Funny

30 of the Tiniest Things People Got Offended Over

When you jump to a conclusion about something, you assume, and we all know what happens when you assume.

1.

Is it just me, or have people gotten overly sensitive in recent years? The tiniest, smallest little thing will set some people off and cause a whole lot of unnecessary drama. Perhaps some people are addicted to, or live for the drama, while others feel they have to champion causes they're not even affiliated with or involved in.

When you jump to a conclusion about something, you assume, and we all know what happens when you assume.

2.

Had someone get offended by me calling my brother "bro". They insisted that I was racist and that white people can't be related to Mexicans.
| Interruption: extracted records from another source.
BNIP2-ARHGAP8 complex

Organism: Homo sapiens

Subunits:
Rho GTPase-activating protein 8 (ARHGAP8, UniProt P85298). GTPase activator for the Rho-type GTPases by converting them to an inactive GDP-bound state.
BCL2/adenovirus E1B 19 kDa protein-interacting protein 2 (BNIP2, UniProt Q12982). Implicated in the suppression of cell death. Interacts with the BCL-2 and adenovirus E1B 19 kDa proteins.
# Isomaltose
KEGG compound C00252
Also called: Brachiose

[Properties]
- Formula: C12H22O11
- Exact mass: 342.1162
- Mol weight: 342.30

[Reactions]
- Isomaltose + H2O <=> alpha-D-Glucose + D-Glucose (R01718, EC 3.2.1.10)
- Dextran <=> Isomaltose (R11309, EC 3.2.1.11)
- Cyclobis-1,6-alpha-nigerosyl + 2 H2O <=> 2 Isomaltose (R11788, EC 3.2.1.204)
- alpha-Isomaltosyl-1,3-isomaltose + H2O <=> 2 Isomaltose (R11790, EC 3.2.1.204)
- Isomaltose + H2O <=> beta-D-Glucose + D-Glucose (R11791, EC 3.2.1.205)

[Pathways]
- Starch and sucrose metabolism (map00500)
- Metabolic pathways (map01100)

[Classification]
- Compounds with biological roles > Carbohydrates > Oligosaccharides > Disaccharides

[Comment]
- Same as: G01318

[Cross-references]
- CAS: 499-40-1
- PubChem: 3551
- ChEBI: 28189
- KNApSAcK: C00018660
- J-GLOBAL: J150.529G
CTAGE10P (Homo sapiens): relations recorded in Comparative Toxicogenomics Database

CTAGE10P is affected by benzo[a]pyrene [PMID 27901495].
foxa3 (ZFIN:ZDB-GENE-980526-423)
GO-CAM causal activity model. Organism: Danio rerio.

Annotated activities:
- foxa3 acts causally upstream of or within axial mesoderm morphogenesis [genetic interaction: PMID 21172337]
- foxa3 acts causally upstream of or within floor plate development [mutant phenotype: PMID 21172337]
- foxa3 acts causally upstream of or within hatching gland development [mutant phenotype: PMID 21172337]
- foxa3 acts causally upstream of or within neural plate anterior/posterior regionalization [genetic interaction: PMID 16364286]
- foxa3 acts causally upstream of or within brain development [genetic interaction: PMID 16364286]
Other statements:
- foxa3 (located in nucleus) [direct assay: PMID 9895329]
PER33 (SGD:S000004054)
Organism: Saccharomyces cerevisiae S288C
Type: Gene Ontology causal activity model

Annotated activities:
- PER33 has no recorded biological process [GO_REF:0000015]
- PER33 has no recorded molecular function [GO_REF:0000015]
Other statements:
- PER33 (located in endoplasmic reticulum) [PMID 14562095]
- PER33 (located in nuclear envelope) [PMID 20498018]
MNXR167513: reaction in the MetaNetX namespace

Reaction: 1,3-di-(9Z-octadecenoyl)-glycerol (MNXM124515) + (9Z-octadecenoyl)-sn-glycero-3-phosphocholine (MNXM145537) = 1,2-di-(9Z-octadecenoyl)-sn-glycero-3-phosphocholine (MNXM1364449) + 1-(9Z-octadecenoyl)-sn-glycerol (MNXM1370566)
Not balanced or not checked.

The same reaction in each source database:
- Rhea 38739: 1-(9Z-octadecenoyl)-sn-glycerol + 1,2-di-(9Z-octadecenoyl)-sn-glycero-3-phosphocholine = 1,3-di-(9Z-octadecenoyl)-glycerol + (9Z-octadecenoyl)-sn-glycero-3-phosphocholine
# ZBTB1 (zinc finger and BTB domain containing 1)

Organism: Homo sapiens
Source: CollecTRI2
Regulator class: DNA-binding transcription factor
Content: signed links from curated resources and from text mining of abstracts (ExTRI2); counts in brackets are statements of an increase or a decrease

Activated targets (3):
- TCF7 (transcription factor 7): ExTRI2; PMID 36126774
- ASNS (asparagine synthetase (glutamine-hydrolyzing)): ExTRI2 (2 up, 0 down); PMID 32268116
- TBX21 (T-box transcription factor 21): ExTRI2; PMID 28915559

Repressed targets (1):
- ERBB2 (erb-b2 receptor tyrosine kinase 2): ExTRI2 (0 up, 2 down); PMID 32690611
Glycan: GXXGGol
KEGG glycan G06126
Also called: (Glc)5 (Xyl)2

[Properties]
- Mass: 1093
- Composition: (Glc)5 (Xyl)2

[Cross-references]
- CCSD
- GlyTouCan: G31157QP
- JCGGDB: JCGG-STR012197
A lipid-related gene of Drosophila melanogaster (LIPID MAPS Proteome Database).

EC Number: 2.4.1.265
Catalytic Activity: Dolichyl beta-D-glucosyl phosphate + D-Glc- alpha-(1->3)-D-Man-alpha-(1->2)-D-Man-alpha-(1->2)-D-Man-alpha- (1->3)-[D-Man-alpha-(1->2)-D-Man-alpha-(1->3)-(D-Man-alpha-(1->2)- D-Man-alpha-(1->6))-D-Man-alpha-(1->6)]-D-Man-beta-(1->4)-D- GlcNAc-beta-(1->4)-D-GlcNAc-diphosphodolichol = D-Glc-alpha- (1->3)-D-Glc-alpha-(1->3)-D-Man-alpha-(1->2)-D-Man-alpha-(1->2)-D- Man-alpha-(1->3)-[D-Man-alpha-(1->2)-D-Man-alpha-(1->3)-(D-Man- alpha-(1->2)-D-Man-alpha-(1->6))-D-Man-alpha-(1->6)]-D-Man-beta- (1->4)-D-GlcNAc-beta-(1->4)-D-GlcNAc-diphosphodolichol + dolichyl phosphate.
Function: Adds the second glucose residue to the lipid-linked oligosaccharide precursor for N-linked glycosylation. Transfers glucose from dolichyl phosphate glucose (Dol-P-Glc) onto the lipid-linked oligosaccharide Glc(1)Man(9)GlcNAc(2)-PP-Dol (By similarity). {ECO:0000250}.
Pathway: Protein modification; protein glycosylation.
Similarity: Belongs to the ALG6/ALG8 glucosyltransferase family. {ECO:0000305}.
Subcellular Location: Endoplasmic reticulum membrane {ECO:0000250}; Multi-pass membrane protein {ECO:0000250}.
KEGG pathways: Metabolic pathways; N-Glycan biosynthesis
GO function: transferase activity, transferring hexosyl groups (IEA)
GO process: apical constriction involved in gastrulation (IMP); germ-band extension (IMP); protein glycosylation (IMP)
GO component: endoplasmic reticulum (IDA); endoplasmic reticulum membrane (IEA); integral component of membrane (IEA)
Domains: Glycosyl transferase, ALG6/ALG8

Name of this entry: xit, xiantuan (Drosophila melanogaster).
Substrates and products in Escherichia coli: CTP + 2-C-methyl-D-erythritol 4-phosphate -> diphosphate + 4-(cytidine 5'-diphospho)-2-C-methyl-D-erythritol [Cane 2001, Richard 2001, Kuzuyama 2000, Gabrielsen 2004, Kemp 2003, Bernal 2005, Richard 2004]; CTP + 2-C-methyl-D-erythritol 4-phosphate <=> diphosphate + 4-(cytidine 5'-diphospho)-2-C-methyl-D-erythritol [Rohdich 2000]; lipoate-protein ligase attaches octanoate to the dehydrogenase subunit and sulfur insertion protein LipA then converts octanoate to lipoate. LipA acts on both octanoate and octanoyl-proteins [Zhao 2003]
Metals and ions in Escherichia coli: Mg2+ (essential for activity) [Richard 2001]; Mg2+ [Rohdich 2000, Richard 2004]; Co2+ (catalytically active with) [Rohdich 1999]; Mg2+ (catalytically active with) [Rohdich 1999]; Mn2+ (catalytically active with) [Rohdich 1999]; Cu2+, Ni2+, Ca2+, Fe2+ or Zn2+ do not serve as cofactor [Rohdich 1999]; Mg2+ (required) [Haymond 2018, Jin 2016]
Inhibitors (-) in Escherichia coli: CTP (substrate inhibition) [Richard 2004]; fosmidomycin [Haymond 2018]; MMV008138 [Haymond 2018]; high-throughput screening to identify inhibitors of MEP cytidylyltransferase (IspD) [Haymond 2018]
Ki in Escherichia coli: 19.6 mM for CTP (wild type enzyme, pH 6.5, 23°C) [Richard 2004]
KM in Escherichia coli: 0.032 mM for 2-C-methyl-D-erythritol-4-phosphate [Cane 2001]; 0.003 mM for CTP [Rohdich 2000]; 0.131 mM for 4-(cytidine 5'-diphospho)-2-C-methyl-D-erythritol [Rohdich 2000]; 0.00314 mM for 2-C-methyl-D-erythritol-4-phosphate [Rohdich 1999]; 0.131 mM for CTP [Rohdich 1999]; 0.061 mM for CTP (pH 7.5, 30°C) [Bernal 2005]; 0.061 mM for 2-C-methyl-D-erythritol 4-phosphate (pH 7.5, 30°C) [Bernal 2005]; 0.31 mM for 2-C-methyl-D-erythritol 4-phosphate (R20K mutant enzyme, pH 6.5, 23°C) [Richard 2004]; 0.37 mM for 2-C-methyl-D-erythritol 4-phosphate (wild type enzyme, pH 6.5, 23°C) [Richard 2004]; 0.74 mM for 2-C-methyl-D-erythritol 4-phosphate (R19K mutant enzyme, pH 6.5, 23°C) [Richard 2004]; 0.76 mM for CTP (wild type enzyme, pH 6.5, 23°C) [Richard 2004]; 0.85 mM for CTP (R19K mutant enzyme, pH 6.5, 23°C) [Richard 2004]; 1.1 mM for CTP (K27S mutant enzyme, pH 6.5, 23°C) [Richard 2004]; 1.4 mM for CTP (D106E mutant enzyme, pH 6.5, 23°C) [Richard 2004]; 2 mM for CTP (T140V mutant enzyme, pH 6.5, 23°C) [Richard 2004]; 2.8 mM for CTP (R19A mutant enzyme, pH 6.5, 23°C) [Richard 2004]; 2.98 mM for 2-C-methyl-D-erythritol 4-phosphate (R19A mutant enzyme, pH 6.5, 23°C) [Richard 2004]; 3 mM for 2-C-methyl-D-erythritol 4-phosphate (K27S mutant enzyme, pH 6.5, 23°C) [Richard 2004]; 3 mM for CTP (R109A mutant enzyme, pH 6.5, 23°C) [Richard 2004]; 3.28 mM for 2-C-methyl-D-erythritol 4-phosphate (R20A mutant enzyme, pH 6.5, 23°C) [Richard 2004]; 3.7 mM for CTP (R20K mutant enzyme, pH 6.5, 23°C) [Richard 2004]; 6.6 mM for CTP (R20A mutant enzyme, pH 6.5, 23°C) [Richard 2004]; 15.5 mM for 2-C-methyl-D-erythritol 4-phosphate (D106E mutant enzyme, pH 6.5, 23°C) [Richard 2004]; 49 mM for 2-C-methyl-D-erythritol 4-phosphate (T140V mutant enzyme, pH 6.5, 23°C) [Richard 2004]; 131.5 mM for 2-C-methyl-D-erythritol 4-phosphate (R109A mutant enzyme, pH 6.5, 23°C) [Richard 2004]; kinetic analysis [Jin 2016]; 0.2309 mM for CTP (recombinant detagged enzyme, pH 8.0, 30°C) [Jin 2016]; 0.2915 mM for 2-C-methyl-D-erythritol 4-phosphate (recombinant detagged enzyme, pH 8.0, 30°C) [Jin 2016]
kcat in Escherichia coli: 16.8 s-1 for 2-C-methyl-D-erythritol-4-phosphate [Cane 2001]; 9 s-1 for CTP (per subunit) [Rohdich 2000]; 0.26 s-1 for CTP (R109A mutant enzyme, pH 6.5, 23°C) [Richard 2004]; 0.4 s-1 for 2-C-methyl-D-erythritol 4-phosphate (R109A mutant enzyme, pH 6.5, 23°C) [Richard 2004]; 0.75 s-1 for 2-C-methyl-D-erythritol 4-phosphate (K27S mutant enzyme, pH 6.5, 23°C) [Richard 2004]; 0.9 s-1 for 2-C-methyl-D-erythritol 4-phosphate (D106E mutant enzyme, pH 6.5, 23°C) [Richard 2004]; 0.93 s-1 for CTP (D106E mutant enzyme, pH 6.5, 23°C) [Richard 2004]; 1.8 s-1 for CTP (T140V mutant enzyme, pH 6.5, 23°C) [Richard 2004]; 2.05 s-1 for CTP (K27S mutant enzyme, pH 6.5, 23°C) [Richard 2004]; 4 s-1 for 2-C-methyl-D-erythritol 4-phosphate (T140V mutant enzyme, pH 6.5, 23°C) [Richard 2004]; 21.4 s-1 for 2-C-methyl-D-erythritol 4-phosphate (R20K mutant enzyme, pH 6.5, 23°C) [Richard 2004]; 27.5 s-1 for CTP (R19A mutant enzyme, pH 6.5, 23°C) [Richard 2004]; 36.8 s-1 for 2-C-methyl-D-erythritol 4-phosphate (R19A mutant enzyme, pH 6.5, 23°C) [Richard 2004]; 40.2 s-1 for CTP (R20A mutant enzyme, pH 6.5, 23°C) [Richard 2004]; 46.4 s-1 for CTP (R19K mutant enzyme, pH 6.5, 23°C) [Richard 2004]; 47.2 s-1 for 2-C-methyl-D-erythritol 4-phosphate (R19K mutant enzyme, pH 6.5, 23°C) [Richard 2004]; 48.4 s-1 for 2-C-methyl-D-erythritol 4-phosphate (wild type enzyme, pH 6.5, 23°C) [Richard 2004]; 52.7 s-1 for 2-C-methyl-D-erythritol 4-phosphate (R20A mutant enzyme, pH 6.5, 23°C) [Richard 2004]; 53.6 s-1 for CTP (R20K mutant enzyme, pH 6.5, 23°C) [Richard 2004]; 54.1 s-1 for CTP (wild type enzyme, pH 6.5, 23°C) [Richard 2004]; 38.45 s-1 for 2-C-methyl-D-erythritol 4-phosphate (recombinant detagged enzyme, pH 8.0, 30°C) [Jin 2016]; 79.5 s-1 for CTP (recombinant detagged enzyme, pH 8.0, 30°C) [Jin 2016]
kcat/KM in Escherichia coli: 131.9 mM-1 s-1 for 2-C-methyl-D-erythritol 4-phosphate (recombinant detagged enzyme, pH 8.0, 30°C) [Jin 2016]; 344.3 mM-1 s-1 for CTP (recombinant detagged enzyme, pH 8.0, 30°C) [Jin 2016]
Specific activity in Escherichia coli: 23 µmol/min/mg (pure protein) [Rohdich 1999]
Function in Escherichia coli: metabolism (the MEP cytidylyltransferase, or IspD catalyzes the second committed step of the methyl erythritol phosphate (MEP) pathway. The MEP pathway is essential for the production of isoprenoids) [Haymond 2018]; physiological function (2-C-methyl-D-erythritol 4-phosphate cytidyltransferase (IspD) is an essential enzyme in the mevalonate-independent pathway of isoprenoid biosynthesis. This enzyme catalyzes 2-C-methyl-derythritol 4-phosphate (MEP) and cytosine triphosphate (CTP) to 4-diphosphocytidyl-2-C-methyl-derythritol (CDPME) and diphosphate) [Jin 2016]
Variants in Escherichia coli: K213S (effective turnover rate is ca. 0.4% of the rate of wild type, retains capacity to form product with significantly reduced efficiency) [Richard 2001]; K27A (amino acid plays an essential role in catalysis because the effective turnover rate is ca. 0.025% of the rate of wild type enzyme) [Richard 2001]; K27S (amino acid plays an essential role in catalysis because the effective turnover rate is ca. 0.025% of the rate of wild type enzyme) [Richard 2001]; mutants have been constructed that contain a defect in the pathway to convert 2-C-methyl-D-erythritol 4-phosphate in the unknown product, several genes are cloned to complement the defect of these blocked mutants [Kuzuyama 2000]; D106A (no activity in crude cell free extract) [Richard 2004]; D106E (strongly reduced but detectable activity) [Richard 2004]; D106N (no activity in crude cell free extract) [Richard 2004]; K214S (no activity in crude cell free extract) [Richard 2004]; K27A (no activity in crude cell free extract) [Richard 2004]; K27S (strongly reduced but detectable activity) [Richard 2004]; R109A (strongly reduced but detectable activity) [Richard 2004]; R19A (no effect on activity) [Richard 2004]; R19K (no effect on activity) [Richard 2004]; R20A (no effect on activity) [Richard 2004]; R20K (reduced activity) [Richard 2004]; T140V (strongly reduced but detectable activity) [Richard 2004]; T165V (no activity in crude cell free extract) [Richard 2004]
Subunits in Escherichia coli: dimer (homodimer) [Richard 2001, Kemp 2001, Rohdich 1999]; dimer (each subunit contains a globular core domain with an alpha/beta sturcture and and one smaller subdomain) [Richard 2001]; dimer (2 * 25700) [Kemp 2001]; x * 25737 is predicted from sequence of c DNA [Rohdich 2000]; dimer (2 * 26000, SDS-PAGE) [Rohdich 1999]; dimer (2 * 25700, crystal structure analysis) [Kemp 2003]; x * 26000, SDS-PAGE [Bernal 2005]; dimer (crystal structure analysis) [Richard 2004]
Molecular weight in Escherichia coli: 25700 Da (2 * 25700) [Kemp 2001]; 25737 Da (x * 25737 is predicted from sequence of c DNA) [Rohdich 2000]; 26000 Da (2 * 26000, SDS-PAGE) [Rohdich 1999]; 50000 Da (gel filtration) [Rohdich 1999]; 25700 Da (2 * 25700, crystal structure analysis) [Kemp 2003]; 26000 Da (x * 26000, SDS-PAGE) [Bernal 2005]
pH optimum in Escherichia coli: 8 (assay at) [Richard 2001, Rohdich 2000, Kuzuyama 2000, Rohdich 1999, Jin 2016]; 8.3 [Rohdich 1999]; 8.2 (assay at) [Haymond 2018]
Temperature optimum in Escherichia coli: 25 °C (assay at) [Richard 2001]; 37 °C [Rohdich 2000, Kuzuyama 2000, Rohdich 1999]; 37 °C (assay at) [Haymond 2018]; 30 °C (assay at) [Jin 2016]
Crystal structure in Escherichia coli: vapor diffusion method at 4°C in hanging drops, crystals belong to space group C2 [Richard 2001]; hanging-drop vapour-diffusion using paoyethylene glycol as precipitant, elongated tetragonal prismatic crystals of 0.1 * 0.1 * 0.5 mm, space group P41212 [Kemp 2001]; hanging drop vapor diffusion method [Gabrielsen 2004]; vapor diffusion method [Kemp 2003]
Cloning in Escherichia coli: expressed in Escherichia coli BL21(DE3) [Richard 2001, Kemp 2001]; overexpression of several genes that could complement the defect of the mutants [Kuzuyama 2000]; hyperexpression in Escherichia coli XL1-Blue [Rohdich 1999]; expressed as His-tag fusion protein in Escherichia coli M15 [Bernal 2005]; expressed as His-tag fusion protein in Escherichia coli BL21(DE3) [Richard 2004]; gene ispD, recombinant expression of His-tagged enzyme in Escherichia coli strain BL21 Codon Plus (DE3)-RIL [Haymond 2018]; gene ispD, recombinant expression of C-terminally His6-tagged enzyme in Escherichia coli strain BL21(DE3) [Jin 2016]
Purification in Escherichia coli: Ni2+-nitrilotriacetic acid column [Richard 2001]; metal-chelating Hitrap clumn preloaded with Ni2+, Q-Sepharose anion-exchange chromatography to remove previously added thrombin [Kemp 2001]; Sepharose Q FF column, Phenyl Sepharose, Cibacron blue 3GA column, Red Sepharose CL-6B column, Source 15 Q column [Rohdich 1999]; recombinant enzyme using His-tag [Bernal 2005]; recombinant protein using His-tag [Richard 2004]; recombinant His-tagged enzyme from Escherichia coli strain BL21 Codon Plus (DE3)-RIL by metal affinity chromatography and ultrafiltration [Haymond 2018]; recombinant C-terminally His6-tagged enzyme from Escherichia coli strain BL21(DE3) by nickel affinity chromatography, the His tag is removed by thrombin enzyme, and followed by anion exchange chromatography and gel filtration, to 99% homogeneity [Jin 2016]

Like seriously lady. That's not how genetics work. We are 100% related and are a mix of white and Native American. Its not that unheard of for one biological sibling to come out lighter or darker than the other. And even if we weren't related... Seriously? I'm racist for calling someone close to me my bro despite being different skin tones? Seriously? Thank you for coming to my rant session. Have a good day.

3.

I once listened to my boss try to lecture the Fire Marshall because he was talking about something being flame retardant (her reasoning was you should just call it fireproof because retardant was an awful word.). It was one of those times where I really should have tried to stop her but instead I just stood off to the side probably making a surprised pikachu face.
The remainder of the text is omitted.